R: Após longa e criteriosa reflexão com o Conselho Económico Diocesano, entendeu-se que alguns bens
de baixo ou médio valor, urbanos ou rústicos, livres ou subaproveitados, podem ser alienados por um preço justo, claro e transparente; aqueles bens de alto ou muito alto valor de natureza rústica devem ser objeto de análise para podermos determinar se devem ou não ser colocados no mercado para alienação, ou para contratos de arrendamento, concessão, ou direito de superfície, consoante o destino que lhe possa vir a ser dado. Os bens de alto ou muito alto valor de natureza urbana, disponíveis ou disponibilizáveis, podem ser objeto de celebração de contratos de arrendamento, ou concessão em direito de superfície de longa duração. As receitas obtidas com este plano de gestão patrimonial poderão ser destinadas à redução ou liquidação do endividamento bancário da Diocese (já em curso); à reabilitação do património da Diocese de utilização própria intensiva; à constituição de um fundo financeiro destinado aos seminários, ao apoio ao clero, atividades de natureza pastoral e cultural, social ou caritativa; e, por fim, à constituição de um fundo de reserva financeiro que salvaguarde situações de crise, emergência, ou riscos contratuais.

P: Quais os assuntos económicos prioritários de resolução neste ano de 2019?

R: Em 2019, gostaríamos muito (e vamos conseguir) que fosse o ano da viragem. Para isso são nossos objetivos a liquidação total do crédito bancário e o início da criação de um fundo financeiro quer para a Diocese, que lhe dê segurança económica, quer para os seminários diocesanos, que precisam, urgentemente, de requalificação dos seus espaços de habitação e formação.

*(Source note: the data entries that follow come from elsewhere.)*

ANKS1B, ANKZF1, ANO1, ANO10, ANO5, ANO6, ANO7, ANO8, ANP32B, ANP32E, ANTKMT, ANTXR2, ANXA11, ANXA2, ANXA4, AOAH, AOPEP, AP1B1, AP1G1, AP1G2, AP1M2, AP2M1, AP3B2, AP3M1, AP3S1,
AP4B1, AP4M1, AP4S1, AP5S1, APAF1, APBA3, APC, APC2, APCDD1L, APEH, APEX1, APEX2, APH1A, APH1B, API5, APLN, APLP1, APOBEC3A, APOBEC3B, APOBEC3C, APOBEC3D, APOBEC3F, APOBEC3G, APOBEC3H, APOBR,
APOD, APOL4, APOLD1, APOM, APOO, APP, APPL1, APRT, APTX, AQP1, AQP10, AQP11, AQP3, AQP7, ARAF, ARAP1, ARAP3, ARB2A, ARC, ARCN1, AREL1, ARF1, ARF3, ARF5, ARFGEF2,
ARG2, ARGLU1, ARHGAP10, ARHGAP12, ARHGAP21, ARHGAP24, ARHGAP25, ARHGAP26, ARHGAP27, ARHGAP28, ARHGAP32, ARHGAP33, ARHGAP4, ARHGAP45, ARHGEF1, ARHGEF10, ARHGEF11, ARHGEF19, ARHGEF25, ARHGEF26, ARHGEF3, ARHGEF37, ARHGEF40, ARHGEF5, ARHGEF6,
ARHGEF7, ARHGEF9, ARID1A, ARID1B, ARID2, ARID3A, ARID4A, ARID4B, ARID5B, ARIH1, ARIH2, ARIH2OS, ARL13B, ARL14EPL, ARL15, ARL2, ARL2-SNX15, ARL2BP, ARL4D, ARL5B, ARL5C, ARL6, ARL6IP1, ARL6IP4, ARL6IP6,
ARL8A, ARMC1, ARMC3, ARMC5, ARMC7, ARMC8, ARMCX4, ARMH3, ARMH4, ARPC1A, ARPC2, ARPC4, ARPC4-TTLL3, ARPC5, ARPC5L, ARPP19, ARRB1, ARRB2, ARRDC1, ARRDC3, ARRDC4, ARSJ, ART1, ARTN, ARV1,
ARVCF, ASAH1, ASAP3, ASB3, ASB7, ASCC1, ASCC3, ASF1B, ASGR1, ASH1L, ASH2L, ASIC1, ASMTL, ASPHD1, ASPHD2, ASPM, ASPSCR1, ASS1, ASTN2, ASXL1, ASXL3, ATAD2, ATAD3A, ATAD3B, ATAD5,
ATF1, ATF3, ATF7, ATF7-NPFF, ATF7IP, ATG10, ATG101, ATG12, ATG13, ATG16L2, ATG2B, ATG4A, ATG4B, ATG4C, ATG5, ATG7, ATG9A, ATL1, ATL2, ATM, ATN1, ATOSA, ATP11B, ATP11C, ATP13A2,
ATP13A4, ATP1A2, ATP1B1, ATP23, ATP2A1, ATP2A3, ATP2B1, ATP2B2, ATP2B4, ATP4A, ATP5F1A, ATP5F1B, ATP5F1D, ATP5F1E, ATP5MC1, ATP5MC2, ATP5MC3, ATP5ME, ATP5MF, ATP5MF-PTCD1, ATP5MG, ATP5MJ, ATP5PD, ATP6AP1, ATP6AP1L,
ATP6V0A1, ATP6V0A2, ATP6V0C, ATP6V0D1, ATP6V0E2, ATP6V1B2, ATP6V1C1, ATP6V1F, ATP6V1G2, ATP6V1G2-DDX39B, ATP6V1H, ATP8A1, ATP8A2, ATP8B1, ATP8B2, ATP8B4, ATP9B, ATPAF1, ATPAF2, ATPSCKMT, ATRNL1, ATRX, ATXN1, ATXN1L, ATXN2,
ATXN2L, ATXN7L2, AUH, AUNIP, AUP1, AURKA, AURKAIP1, AURKB, AUTS2, AVL9, AVPI1, AVPR2, AXDND1, AXIN2, AXL, AZI2, B3GALT2, B3GNT2, B3GNT3, B4GALNT3, B4GALT2, B4GALT3, B4GALT4, B4GALT5, B4GALT6,
B4GALT7, B9D1, BACE1, BACH2, BAD, BAG1, BAG2, BAG3, BAG6, BAHCC1, BAHD1, BAIAP2, BAIAP2L1, BAIAP3, BAMBI, BANF1, BAP1, BAP18, BAX, BAZ1B, BAZ2A, BAZ2B, BBC3, BBIP1, BBLN,
BBOF1, BBS2, BBS4, BBX, BCAN, BCAR1, BCAR3, BCAS3, BCAS4, BCAT1, BCCIP, BCKDK, BCL10, BCL11A, BCL11B, BCL2L1, BCL2L12, BCL3, BCL6, BCL7A, BCL7B, BCL9, BCL9L, BCLAF1, BCOR,
BCORL1, BDH2, BDNF, BECN1, BEGAIN, BEND6, BEND7, BET1, BEX1, BEX2, BEX3, BEX4, BFSP1, BHLHA15, BHLHE40, BHLHE41, BICC1, BICRA, BICRAL, BIK, BIN3, BIRC2, BIRC3, BIRC5, BIRC6,
BIVM, BKGD, BLNK, BLOC1S1, BLOC1S2, BLOC1S3, BLTP2, BLTP3A, BLTP3B, BLVRA, BLZF1, BMERB1, BMF, BMP1, BMP2K, BMP4, BMP7, BMPR1A, BMS1, BNIP1, BOC, BOLA1, BOLA3, BORA, BORCS5,
BORCS7, BORCS7-ASMT, BORCS8, BPHL, BPIFC, BPNT2, BPTF, BRAF, BRAP, BRAT1, BRCA1, BRCC3, BRD2, BRD3, BRD4, BRD8, BRD9, BRDT, BRINP2, BRMS1L, BROX, BRPF1, BRSK1, BRWD1, BSCL2,
BSDC1, BSG, BST2, BTBD19, BTBD7, BTBD8, BTC, BTK, BTN2A2, BTNL8, BTRC, BUB1, BUB1B, BUD13, BZW1, BZW2, C10orf105, C10orf143, C10orf71, C11orf24, C11orf68, C11orf71, C11orf96, C12orf43, C12orf57,
C12orf60, C12orf76, C14orf119, C14orf93, C16orf86, C17orf100, C17orf58, C17orf75, C18orf54, C19orf44, C19orf47, C1GALT1C1, C1orf105, C1orf116, C1orf141, C1orf159, C1orf174, C1orf198, C1orf216, C1orf53, C1orf54, C1QL4, C1QTNF6, C1QTNF8, C1R,
C2, C21orf58, C21orf91, C22orf39, C2CD2L, C2CD3, C2CD4A, C2CD4C, C2orf15, C2orf42, C2orf81, C2orf92, C3, C3orf52, C3orf86P, C4orf33, C4orf36, C4orf51, C5AR1, C5orf22, C5orf34, C5orf47, C6orf141, C6orf52, C6orf62,
C6orf89, C8G, C8orf44, C8orf82, C9, C9orf43, C9orf78, C9orf85, CA11, CA12, CA2, CA7, CAB39, CABIN1, CABLES1, CABLES2, CABP1, CABP4, CACNA1A, CACNA1E, CACNA1F, CACNA1G, CACNA1H, CACNA2D1, CACNB1,
CACNB3, CACNG8, CACUL1, CACYBP, CADM1, CADM3, CALB1, CALCOCO1, CALCR, CALD1, CALHM4, CALM1, CALM2, CALM3, CALR, CALR3, CALU, CAMK2N1, CAMKMT, CAMKV, CAMLG, CAMSAP3, CAMTA1, CANT1, CANX,
CAPN1, CAPN14, CAPN15, CAPN6, CAPNS1, CAPRIN1, CAPRIN2, CARD10, CARHSP1, CARM1, CARMIL2, CARNMT1, CARS2, CASC3, CASK, CASKIN2, CASP2, CASP7, CASP8, CASP9, CASQ1, CAST, CASZ1, CAT, CATIP,
CATSPER1, CATSPERB, CATSPERE, CATSPERG, CAV1, CAV2, CBFA2T2, CBFA2T3, CBFB, CBL, CBLB, CBLL1, CBLN1, CBLN2, CBLN3, CBR1, CBR4, CBX2, CBX3, CBX4, CBX5, CBX6, CBY1, CC2D2B, CCBE1,
CCDC106, CCDC116, CCDC12, CCDC120, CCDC125, CCDC127, CCDC138, CCDC14, CCDC142, CCDC146, CCDC148, CCDC150, CCDC152, CCDC159, CCDC163, CCDC167, CCDC171, CCDC18, CCDC183, CCDC184, CCDC186, CCDC191, CCDC192, CCDC22, CCDC24,
CCDC28A, CCDC28A-AS1, CCDC28B, CCDC3, CCDC30, CCDC32, CCDC40, CCDC47, CCDC50, CCDC57, CCDC61, CCDC62, CCDC66, CCDC77, CCDC82, CCDC85B, CCDC85C, CCDC86, CCDC87, CCDC88A, CCDC88B, CCDC88C, CCDC9, CCDC97, CCHCR1,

P: Que mensagem gostaria de deixar sobre o futuro económico da Diocese?

R: Não precisamos de ter medo da economia. Muito menos daquilo a que chamamos economia diocesana. E devemos olhar para ela numa dimensão de serviço, usando-a como ferramenta para obter resultados que nos permitam manter ou alargar a nossa ação pastoral no espaço onde trabalhamos. Estão a começar a bater-nos à porta instituições com problemas de sustentabilidade e a pedir-nos ajuda para os resolver. É preciso dar resposta. E, às vezes, não serve, nem chega, o socorro do fundo diocesano. É preciso mais, como ajudar a reestruturar e disponibilizar meios financeiros para o sucesso da intervenção. Assim, precisamos de construir uma economia voltada para dar resposta acima da “economia do lucro”. E, ao que chamamos “lucro” (onde todos colaboram e do qual todos beneficiam) saber ver nele uma capacidade, para o desenvolvimento da nossa missão. Seja ela de ordem pastoral ou de ordem social. Talvez este deva ser o melhor caminho para o futuro económico da Diocese.